The records below hold a stretch from the line with "## Glutathione biosynthesis, glutamate" through the line with "Step 4: 5-Amino-6-(5'-phospho-D-ribitylamino)uracil"; return exactly those lines, ends included, and nothing more.

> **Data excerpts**
◇ ◇ ◇

## Biotin biosynthesis, pimeloyl-ACP/CoA => biotin (module M00123, complete in this genome)
Step 1: Pimeloyl-[acyl-carrier protein] => 8-Amino-7-oxononanoate. Pimeloyl-[acyl-carrier protein] + L-Alanine <=> 8-Amino-7-oxononanoate + Acyl-carrier protein + CO2 (R10124, EC 2.3.1.47). Catalysed by 8-amino-7-oxononanoate synthase: bioF (AADV58_08065).
Step 2: New starting compound: Pimeloyl-CoA => 8-Amino-7-oxononanoate. Pimeloyl-CoA + L-Alanine <=> 8-Amino-7-oxononanoate + CoA + CO2 (R03210, EC 2.3.1.47). Catalysed by 8-amino-7-oxononanoate synthase: bioF.
Step 3: 8-Amino-7-oxononanoate => 7,8-Diaminononanoate. S-Adenosyl-L-methionine + 8-Amino-7-oxononanoate <=> S-Adenosyl-4-methylthio-2-oxobutanoate + 7,8-Diaminononanoate (R03231, EC 2.6.1.62). Catalysed by adenosylmethionine---8-amino-7-oxononanoate aminotransferase: bioA (AADV58_08080).
Step 4: 7,8-Diaminononanoate => Dethiobiotin. ATP + 7,8-Diaminononanoate + CO2 <=> ADP + Orthophosphate + Dethiobiotin (R03182, EC 6.3.3.3). Catalysed by dethiobiotin synthetase: bioD (AADV58_08050).
Step 5: Dethiobiotin => Biotin. Dethiobiotin + Sulfur donor + 2 S-Adenosyl-L-methionine + 2 e- + 2 H+ <=> Biotin + 2 L-Methionine + 2 5'-Deoxyadenosine (R01078, EC 2.8.1.6). Catalysed by biotin synthase: bioB (AADV58_04485).

## Molybdenum cofactor biosynthesis, GTP => molybdenum cofactor (module M00880, complete in this genome)
Step 1: GTP => (8S)-3',8-Cyclo-7,8-dihydroguanosine 5'-triphosphate. GTP + S-Adenosyl-L-methionine + Reduced acceptor <=> (8S)-3',8-Cyclo-7,8-dihydroguanosine 5'-triphosphate + 5'-Deoxyadenosine + L-Methionine + Acceptor (R09394, EC 4.1.99.22). Catalysed by GTP 3',8-cyclase: moaA (AADV58_09560), moaA (AADV58_17960).
Step 2: (8S)-3',8-Cyclo-7,8-dihydroguanosine 5'-triphosphate => Precursor Z. (8S)-3',8-Cyclo-7,8-dihydroguanosine 5'-triphosphate + H2O <=> Precursor Z + Diphosphate (R11372, EC 4.6.1.17). Catalysed by cyclic pyranopterin monophosphate synthase: moaC (AADV58_13955).
Step 3: Precursor Z => Molybdopterin. Precursor Z + 2 Thiocarboxy-[sulfur-carrier protein] <=> Molybdopterin + 2 Sulfur-carrier protein (R09395, EC 2.8.1.12). Catalysed by molybdopterin synthase catalytic subunit: moaE (AADV58_12085).
Step 4: Molybdopterin => Adenylated molybdopterin. ATP + Molybdopterin <=> Diphosphate + Adenylated molybdopterin (R09726, EC 2.7.7.75). Catalysed by molybdopterin adenylyltransferase: mog (AADV58_04380).
Step 5: Adenylated molybdopterin => Molybdoenzyme molybdenum cofactor. Adenylated molybdopterin + Molybdate <=> Molybdoenzyme molybdenum cofactor + AMP + H2O (R09735, EC 2.10.1.1). Catalysed by molybdopterin molybdotransferase: glp (AADV58_10685).

## Adenine ribonucleotide biosynthesis, IMP => ADP,ATP (module M00049, complete in this genome)
Step 1: IMP => N6-(1,2-Dicarboxyethyl)-AMP. GTP + IMP + L-Aspartate <=> GDP + Orthophosphate + N6-(1,2-Dicarboxyethyl)-AMP (R01135, EC 6.3.4.4). Catalysed by adenylosuccinate synthase: AADV58_07680.
Step 2: N6-(1,2-Dicarboxyethyl)-AMP => AMP. N6-(1,2-Dicarboxyethyl)-AMP <=> Fumarate + AMP (R01083, EC 4.3.2.2). Catalysed by adenylosuccinate lyase: purB (AADV58_06125).
Step 3: AMP => ADP. ATP + AMP <=> 2 ADP (R00127, EC 2.7.4.3). Catalysed by adenylate kinase: adk (AADV58_06865).
Step 4: ADP => ATP. ATP + NDP <=> ADP + Nucleoside triphosphate (R00331, EC 2.7.4.6). Catalysed by nucleoside-diphosphate kinase: ndk.

## Lipoic acid biosynthesis, plants and bacteria, octanoyl-ACP => dihydrolipoyl-E2/H (module M00881, complete in this genome)
Step 1: Octanoyl-[acp] => [Lipoyl-carrier protein E2]-N6-octanoyl-L-lysine. Octanoyl-[acp] + Lipoyl-carrier protein E2 <=> [Lipoyl-carrier protein E2]-N6-octanoyl-L-lysine + Acyl-carrier protein (R12427, EC 2.3.1.181). Catalysed by lipoyl(octanoyl) transferase: lipB (AADV58_00075).
Step 2: [Lipoyl-carrier protein E2]-N6-octanoyl-L-lysine => Enzyme N6-(dihydrolipoyl)lysine. [Lipoyl-carrier protein E2]-N6-octanoyl-L-lysine + [Fe-S] cluster scaffold protein carrying a [4Fe-4S]2+ cluster + 2 S-Adenosyl-L-methionine + 2 Reduced [2Fe-2S] ferredoxin + 8 H+ <=> Enzyme N6-(dihydrolipoyl)lysine + [Fe-S] cluster scaffold protein + 2 Hydrogen sulfide + 4 Fe2+ + 2 L-Methionine + 2 5'-Deoxyadenosine + 2 Oxidized [2Fe-2S] ferredoxin (R12423, EC 2.8.1.8). Catalysed by lipoyl synthase: lipA (AADV58_00080).
Step 3: From the substrate of step 1: Octanoyl-[acp] => [Glycine cleavage system H]-N6-octanoyl-L-lysine. Octanoyl-[acp] + Glycine cleavage system H <=> [Glycine cleavage system H]-N6-octanoyl-L-lysine + Acyl-carrier protein (R12428, EC 2.3.1.181). Catalysed by lipoyl(octanoyl) transferase: lipB.
Step 4: [Glycine cleavage system H]-N6-octanoyl-L-lysine => Dihydrolipoylprotein. [Glycine cleavage system H]-N6-octanoyl-L-lysine + [Fe-S] cluster scaffold protein carrying a [4Fe-4S]2+ cluster + 2 S-Adenosyl-L-methionine + 2 Reduced [2Fe-2S] ferredoxin + 8 H+ <=> Dihydrolipoylprotein + [Fe-S] cluster scaffold protein + 2 Hydrogen sulfide + 4 Fe2+ + 2 L-Methionine + 2 5'-Deoxyadenosine + 2 Oxidized [2Fe-2S] ferredoxin (R12424, EC 2.8.1.8). Catalysed by lipoyl synthase: lipA.

## Glutathione biosynthesis, glutamate => glutathione (module M00118, complete in this genome)
Step 1: L-Glutamate => gamma-L-Glutamyl-L-cysteine. ATP + L-Glutamate + L-Cysteine <=> ADP + Orthophosphate + gamma-L-Glutamyl-L-cysteine (R00894, EC 6.3.2.2). Catalysed by glutamate---cysteine ligase: gshA (AADV58_01645).
Step 2: gamma-L-Glutamyl-L-cysteine => Glutathione. ATP + gamma-L-Glutamyl-L-cysteine + Glycine <=> ADP + Orthophosphate + Glutathione (R00497, EC 6.3.2.3). Catalysed by glutathione synthase: gshB (AADV58_01650).

## Riboflavin biosynthesis, plants and bacteria, GTP => riboflavin/FMN/FAD (module M00125, partly present)
Step 1: GTP => 2,5-Diamino-6-(5-phospho-D-ribosylamino)pyrimidin-4(3H)-one. GTP + 4 H2O <=> Formate + 2,5-Diamino-6-(5-phospho-D-ribosylamino)pyrimidin-4(3H)-one + 2 Orthophosphate (R00425, EC 3.5.4.25). Catalysed by 3,4-dihydroxy 2-butanone 4-phosphate synthase / GTP cyclohydrolase II: ribBA (AADV58_03840).
Step 2: 2,5-Diamino-6-(5-phospho-D-ribosylamino)pyrimidin-4(3H)-one => 5-Amino-6-(5'-phosphoribosylamino)uracil. 2,5-Diamino-6-(5-phospho-D-ribosylamino)pyrimidin-4(3H)-one + H2O <=> 5-Amino-6-(5'-phosphoribosylamino)uracil + Ammonia (R03459, EC 3.5.4.26). Catalysed by diaminohydroxyphosphoribosylaminopyrimidine deaminase / 5-amino-6-(5-phosphoribosylamino)uracil reductase: ribD (AADV58_04420).
Step 3: 5-Amino-6-(5'-phosphoribosylamino)uracil => 5-Amino-6-(5'-phospho-D-ribitylamino)uracil. 5-Amino-6-(5'-phospho-D-ribitylamino)uracil + NADP+ <=> 5-Amino-6-(5'-phosphoribosylamino)uracil + NADPH + H+ (R03458, EC 1.1.1.193). Catalysed by diaminohydroxyphosphoribosylaminopyrimidine deaminase / 5-amino-6-(5-phosphoribosylamino)uracil reductase: ribD.
Step 4: 5-Amino-6-(5'-phospho-D-ribitylamino)uracil => 5-Amino-6-(1-D-ribitylamino)uracil. Reaction R07280. No gene of this genome is placed on this step.
Step 5: New starting compound: D-Ribulose 5-phosphate => L-3,4-Dihydroxybutan-2-one 4-phosphate. D-Ribulose 5-phosphate <=> L-3,4-Dihydroxybutan-2-one 4-phosphate + Formate (R07281, EC 4.1.99.12). Catalysed by 3,4-dihydroxy 2-butanone 4-phosphate synthase / GTP cyclohydrolase II: ribBA.
Step 6: 5-Amino-6-(1-D-ribitylamino)uracil + L-3,4-Dihydroxybutan-2-one 4-phosphate => 6,7-Dimethyl-8-(D-ribityl)lumazine. 5-Amino-6-(1-D-ribitylamino)uracil + L-3,4-Dihydroxybutan-2-one 4-phosphate <=> 6,7-Dimethyl-8-(D-ribityl)lumazine + 2 H2O + Orthophosphate (R04457, EC 2.5.1.78). Catalysed by 6,7-dimethyl-8-ribityllumazine synthase: ribH (AADV58_03835).
Step 7: 6,7-Dimethyl-8-(D-ribityl)lumazine => Riboflavin. 2 6,7-Dimethyl-8-(D-ribityl)lumazine <=> Riboflavin + 5-Amino-6-(1-D-ribitylamino)uracil (R00066, EC 2.5.1.9). Catalysed by riboflavin synthase: AADV58_02165.
Step 8: Riboflavin => FMN. ATP + Riboflavin <=> ADP + FMN (R00549, EC 2.7.1.26). Catalysed by riboflavin kinase / FMN adenylyltransferase: AADV58_13760.
Step 9: FMN => FAD. ATP + FMN <=> Diphosphate + FAD (R00161, EC 2.7.7.2). Catalysed by riboflavin kinase / FMN adenylyltransferase: AADV58_13760.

◇ ◇ ◇

> **RESPONSE FOR THIS EXERCISE**
## Glutathione biosynthesis, glutamate => glutathione (module M00118, complete in this genome)
Step 1: L-Glutamate => gamma-L-Glutamyl-L-cysteine. ATP + L-Glutamate + L-Cysteine <=> ADP + Orthophosphate + gamma-L-Glutamyl-L-cysteine (R00894, EC 6.3.2.2). Catalysed by glutamate---cysteine ligase: gshA (AADV58_01645).
Step 2: gamma-L-Glutamyl-L-cysteine => Glutathione. ATP + gamma-L-Glutamyl-L-cysteine + Glycine <=> ADP + Orthophosphate + Glutathione (R00497, EC 6.3.2.3). Catalysed by glutathione synthase: gshB (AADV58_01650).

## Riboflavin biosynthesis, plants and bacteria, GTP => riboflavin/FMN/FAD (module M00125, partly present)
Step 1: GTP => 2,5-Diamino-6-(5-phospho-D-ribosylamino)pyrimidin-4(3H)-one. GTP + 4 H2O <=> Formate + 2,5-Diamino-6-(5-phospho-D-ribosylamino)pyrimidin-4(3H)-one + 2 Orthophosphate (R00425, EC 3.5.4.25). Catalysed by 3,4-dihydroxy 2-butanone 4-phosphate synthase / GTP cyclohydrolase II: ribBA (AADV58_03840).
Step 2: 2,5-Diamino-6-(5-phospho-D-ribosylamino)pyrimidin-4(3H)-one => 5-Amino-6-(5'-phosphoribosylamino)uracil. 2,5-Diamino-6-(5-phospho-D-ribosylamino)pyrimidin-4(3H)-one + H2O <=> 5-Amino-6-(5'-phosphoribosylamino)uracil + Ammonia (R03459, EC 3.5.4.26). Catalysed by diaminohydroxyphosphoribosylaminopyrimidine deaminase / 5-amino-6-(5-phosphoribosylamino)uracil reductase: ribD (AADV58_04420).
Step 3: 5-Amino-6-(5'-phosphoribosylamino)uracil => 5-Amino-6-(5'-phospho-D-ribitylamino)uracil. 5-Amino-6-(5'-phospho-D-ribitylamino)uracil + NADP+ <=> 5-Amino-6-(5'-phosphoribosylamino)uracil + NADPH + H+ (R03458, EC 1.1.1.193). Catalysed by diaminohydroxyphosphoribosylaminopyrimidine deaminase / 5-amino-6-(5-phosphoribosylamino)uracil reductase: ribD.
Step 4: 5-Amino-6-(5'-phospho-D-ribitylamino)uracil => 5-Amino-6-(1-D-ribitylamino)uracil. Reaction R07280. No gene of this genome is placed on this step.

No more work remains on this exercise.